Boston University

Polarization and Pokemon Go? by Naba Khan @ Boston University

In the months since November 2016, countless news sources have reported Russian interference in the American election. The stories behind this manipulation vary. One Russian group pretended to be a part of the Black Lives Matter movement on Facebook, Instagram, Twitter, YouTube, Tumblr, and even Pokemon Go.

They called themselves “Don’t Shoot Us,” and aimed to motivate activists to protest. In addition to posting and circulating videos of police brutality, and attempting to organize protests, the group planned a contest on Pokemon Go. Users were challenged to name Pokemon characters after victims of Police Brutality and to train them in locations police brutality incidents had taken place.

This perplexingly specific and narrowly targeted campaign was apparently intended to increase racial tension in the U.S. As Donie O’Sullivan notes, “One YouTube video or Twitter post could lead users down a rabbit hole of activist messaging and ultimately encourage them to take action.”

What purpose could this truly serve in terms of United States political interference? O’Sullivan reports that this was likely intended to galvanize activists and to make black activism appear to be a threat, but how might that weaken the United States? While its strategy may not have had a wide impact, the “Don’t Shoot Us” campaign provides a lens into the manipulation of American politics.

By egging on activists and attempting to paint them as a threat, the campaign tapped into Americans’ fear and contempt for all groups but their own. Kinder and Kam explain ethnocentrism, the tendency to sort humans into in an out groups – dividing those different from you from those similar. Naturally, we tend to group those we are different from in an “out” group – one we do not agree or empathize with.

This can be applied to politics using Lillian Mason’s analysis. Mason argues that polarization is far more than simply political. She defines partisanship as a social identity, something to which a person feels a psychological and social connection. A person feels as connected to his or her party as to any other social group or identity (clubs, communities, etc).

As a result, people see their party in a permanently positive light, engage actively in favor of their party, and react strongly to criticism from other groups. Thus, motivation in favor of a cause your group/party believes in can truly influence action, and increased aggression from a group that your group/party already finds intimidating can truly spike fear. The work of the “Don’t Shoot Us” campaign directly targeted the reactions of partisan citizens by tapping into their own groups’ causes or their groups’ pre-existing threats, aiming to both use and strengthen America’s already prevalent polarization.

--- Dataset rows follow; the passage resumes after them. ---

Exchange and demand reactions in Frigoribacterium sp. Leaf164
Subsystem of Frigoribacterium sp. Leaf164 (dtriadis/ModelSEEDpy), a genome-scale metabolic model of Frigoribacterium sp. Leaf164. It holds 129 reactions.

Boundary reactions, extracellular, both ways: Gly-Cys; Glycerol; Citrate; Sucrose; Methanol; Phosphate; Formate; H2S; Na+; gly-asp-L; L-Threonine; L-Methionine; met-L-ala-L; ala-L-asp-L; ethanesulfonate; Ethanol; H2S2O3; Deoxycytidine; Ala-Leu; Pb; Maltose; Fe-enterochlin; Thiamin; Sulfoacetate; butanesulfonate; L-alanylglycine; Molybdate; Cd2+; L-Cystine; L-Histidine; Adenosine; Gly-Tyr; Ursin; CO2; Gly-Leu; L-Aspartate; D-Lactate; Enterobactin; L-Methionine S-oxide; hexanesulfonate; Acetate; Pyruvate; L-methionine R-oxide; Cu2+; CELB; NO; L-Inositol; Gly-Met; Ala-Gln; Ala-Ala; Zn2+; fe3; Fe2+; ARSENOBETAINE; Putrescine; Glycerol-3-phosphate; L-Serine; Salicin; L-Leucine; L-Glutamate; Sulfate; BIOT; methanesulfonate; Ca2+; Tetrathionate; H+; Inosine; NH3; ala-L-Thr-L; GMP; Cys-Gly; H2; Co2+; L-Valine; L-Tyrosine; XAN; D-Mannitol; Mn2+; Sulfite; GLUM; gly-asn-L; MOPS; D-Glucose; K+; Acetaldehyde; Gly-Phe; Heme; D-Methionine; H2O; Thymine; Ala-His; Ni2+; D-Mannose; Taurine; Cl-; L-Isoleucine; Isethionate; L-Arginine; O2; gly-glu-L; L-Cysteate; Guanosine; L-Asparagine; Mg; AMP; Dulcose; Hg2+; L-Arabinose; Uracil; UMP; PPi; LACT; gly-pro-L; N-Acetyl-D-glucosamine; TRHL; (R)-1,2-Propanediol; Gly-Gln; L-Proline; CMP; D-Fructose; D-Ribose; Choline; Deoxyadenosine; Arsenate; Thymidine; Thiamine phosphate; BET; ala-L-glu-L.

Boundary reactions, cytosol, leaves the system: Biomass.
Thiamine metabolism - Leclercia sp. Colony189
KEGG pathway ler00730
Organism: Leclercia sp. Colony189 (Prokaryotes > Bacteria > Enterobacteria > Leclercia)
Class: Metabolism > Metabolism of cofactors and vitamins

[Thiamine biosynthesis, prokaryotes, AIR (+ DXP/tyrosine) => TMP/TPP (module M00127, complete in this genome)]
(1) Sulfur-carrier protein => Adenylyl-[sulfur-carrier protein]. Sulfur-carrier protein + ATP <=> Adenylyl-[sulfur-carrier protein] + Diphosphate (R07459, EC 2.7.7.73). Catalysed by sulfur carrier protein ThiS adenylyltransferase: moeB (GNG29_00970).
(2) Adenylyl-[sulfur-carrier protein] => Thiocarboxy-[sulfur-carrier protein]. [Enzyme]-S-sulfanylcysteine + Adenylyl-[sulfur-carrier protein] + Reduced acceptor <=> AMP + Thiocarboxy-[sulfur-carrier protein] + [Enzyme]-cysteine + Acceptor (R07461, EC 2.8.1.4). Catalysed by tRNA uracil 4-sulfurtransferase: thiI (GNG29_05120).
(3) New starting compound: L-Tyrosine => Iminoglycine. L-Tyrosine + S-Adenosyl-L-methionine + Reduced acceptor <=> Iminoglycine + 4-Cresol + 5'-Deoxyadenosine + L-Methionine + Acceptor (R10246, EC 4.1.99.19). Catalysed by 2-iminoacetate synthase: thiH (GNG29_00955).
(4) 1-Deoxy-D-xylulose 5-phosphate + Iminoglycine + Thiocarboxy-[sulfur-carrier protein] => 2-[(2R,5Z)-2-Carboxy-4-methylthiazol-5(2H)-ylidene]ethyl phosphate. 1-Deoxy-D-xylulose 5-phosphate + Iminoglycine + Thiocarboxy-[sulfur-carrier protein] <=> 2-[(2R,5Z)-2-Carboxy-4-methylthiazol-5(2H)-ylidene]ethyl phosphate + Sulfur-carrier protein + 2 H2O (R10247, EC 2.8.1.10). Catalysed by thiazole synthase: GNG29_00960.
(5) 2-[(2R,5Z)-2-Carboxy-4-methylthiazol-5(2H)-ylidene]ethyl phosphate => 2-(2-Carboxy-4-methylthiazol-5-yl)ethyl phosphate. Reaction R09977. No gene of this genome is placed on this step.
(6) New starting compound: Aminoimidazole ribotide => 4-Amino-2-methyl-5-(phosphooxymethyl)pyrimidine. Aminoimidazole ribotide + S-Adenosyl-L-methionine <=> 4-Amino-2-methyl-5-(phosphooxymethyl)pyrimidine + 5'-Deoxyadenosine + L-Methionine + Formate + CO (R03472, EC 4.1.99.17). Catalysed by phosphomethylpyrimidine synthase: thiC (GNG29_00980).
(7) 4-Amino-2-methyl-5-(phosphooxymethyl)pyrimidine => 4-Amino-5-hydroxymethyl-2-methylpyrimidine diphosphate. ATP + 4-Amino-2-methyl-5-(phosphooxymethyl)pyrimidine <=> ADP + 4-Amino-5-hydroxymethyl-2-methylpyrimidine diphosphate (R04509, EC 2.7.4.7). Catalysed by hydroxymethylpyrimidine/phosphomethylpyrimidine kinase: thiD (GNG29_15130).
(8) 4-Amino-5-hydroxymethyl-2-methylpyrimidine diphosphate + 2-(2-Carboxy-4-methylthiazol-5-yl)ethyl phosphate => Thiamin monophosphate. 4-Amino-5-hydroxymethyl-2-methylpyrimidine diphosphate + 2-(2-Carboxy-4-methylthiazol-5-yl)ethyl phosphate <=> Thiamin monophosphate + Diphosphate + CO2 (R10712, EC 2.5.1.3). Catalysed by thiamine-phosphate pyrophosphorylase: thiE (GNG29_00975).
(9) Thiamin monophosphate => Thiamin diphosphate. ATP + Thiamin monophosphate <=> ADP + Thiamin diphosphate (R00617, EC 2.7.4.16). Catalysed by thiamine-monophosphate kinase: thiL (GNG29_05095).

[Thiamine salvage pathway, HMP/HET => TMP (module M00899, complete in this genome)]
(1) 5-(2-Hydroxyethyl)-4-methylthiazole => 4-Methyl-5-(2-phosphooxyethyl)thiazole. ATP + 5-(2-Hydroxyethyl)-4-methylthiazole <=> ADP + 4-Methyl-5-(2-phosphooxyethyl)thiazole (R04448, EC 2.7.1.50). Catalysed by hydroxyethylthiazole kinase: thiM (GNG29_15135).
(2) New starting compound: 4-Amino-5-hydroxymethyl-2-methylpyrimidine => 4-Amino-2-methyl-5-(phosphooxymethyl)pyrimidine. ATP + 4-Amino-5-hydroxymethyl-2-methylpyrimidine <=> ADP + 4-Amino-2-methyl-5-(phosphooxymethyl)pyrimidine (R03471, EC 2.7.1.49). Catalysed by hydroxymethylpyrimidine/phosphomethylpyrimidine kinase: thiD.
(3) 4-Amino-2-methyl-5-(phosphooxymethyl)pyrimidine => 4-Amino-5-hydroxymethyl-2-methylpyrimidine diphosphate. Reaction R04509 (thiD), as in step 7 of module M00127.
(4) 4-Amino-5-hydroxymethyl-2-methylpyrimidine diphosphate + 4-Methyl-5-(2-phosphooxyethyl)thiazole => Thiamin monophosphate. 4-Amino-5-hydroxymethyl-2-methylpyrimidine diphosphate + 4-Methyl-5-(2-phosphooxyethyl)thiazole <=> Diphosphate + Thiamin monophosphate (R03223, EC 2.5.1.3). Catalysed by thiamine-phosphate pyrophosphorylase: thiE.

[Further reactions]
  Thiamin monophosphate => Thiamine. Thiamin monophosphate + H2O <=> Thiamine + Orthophosphate (R02135, EC 3.1.3.100). Catalysed by ribosome biogenesis GTPase / thiamine phosphate phosphatase: rsgA (GNG29_02225).
  Thiamin diphosphate => Thiamin monophosphate. Thiamin diphosphate + H2O <=> Thiamin monophosphate + Orthophosphate (R00615, EC 3.6.1.-). Catalysed by ribosome biogenesis GTPase / thiamine phosphate phosphatase: rsgA.
  Thiamin diphosphate => Thiamin triphosphate. Thiamin diphosphate + ADP <=> Thiamin triphosphate + AMP (R11319, EC 2.7.4.3). Catalysed by adenylate kinase: GNG29_05415.
  Thiamine => Thiamin monophosphate. ATP + Thiamine <=> ADP + Thiamin monophosphate (R02134, EC 2.7.1.89). Catalysed by thiamine kinase: thiK (GNG29_08765).
  D-Glyceraldehyde 3-phosphate + Pyruvate => 1-Deoxy-D-xylulose 5-phosphate. Pyruvate + D-Glyceraldehyde 3-phosphate <=> 1-Deoxy-D-xylulose 5-phosphate + CO2 (R05636, EC 2.2.1.7). Catalysed by 1-deoxy-D-xylulose-5-phosphate synthase: GNG29_05105.
  [Enzyme]-cysteine + L-Cysteine => [Enzyme]-S-sulfanylcysteine. [Enzyme]-cysteine + L-Cysteine <=> [Enzyme]-S-sulfanylcysteine + L-Alanine (R07460, EC 2.8.1.7). Catalysed by cysteine desulfurase: GNG29_16725.

[Modules complete in this genome]
  Thiamine biosynthesis, prokaryotes, AIR (+ DXP/tyrosine) => TMP/TPP (M00127)
  Thiamine salvage pathway, HMP/HET => TMP (M00899)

This movement intended to manipulate groups who already saw themselves as opponents into being increasingly divided. This divide is already massive – in fact, according to the Pew Research Center and NPR, “America is more divided than ever before.” With another government shutdown on the horizon and angrier Twitter battles every day, this divide does not appear to be healing any time soon. This view of other groups as opposition directly impacts this lack of progress, and stalls any ability for future compromise. Thomas Carsey and Jeffrey Layman explain that the majority of voters choose their issues based on their party. If the party shifts its stance, they note, its likely that their voters will soon follow. Politics is almost entirely personal. The bigger the group divides, the smaller the chance of progress.

By encouraging political activism for a heated issue on a new app, the “Don’t Shoot Us” campaign hoped to strengthen the us-and-them mentality already prominent in U.S. politics. While this may not have been the most effective way to do so, this Russian group was merely fueling already existing biases that halt progress in U.S. government. Polarization is at a high, with a wider current divide in presidential approval than in the past six decades. Maybe it should alarm us that this group’s strategy of interference consisted only of highlighting polarization, arguably the most defining and steadily rising quality of modern American politics.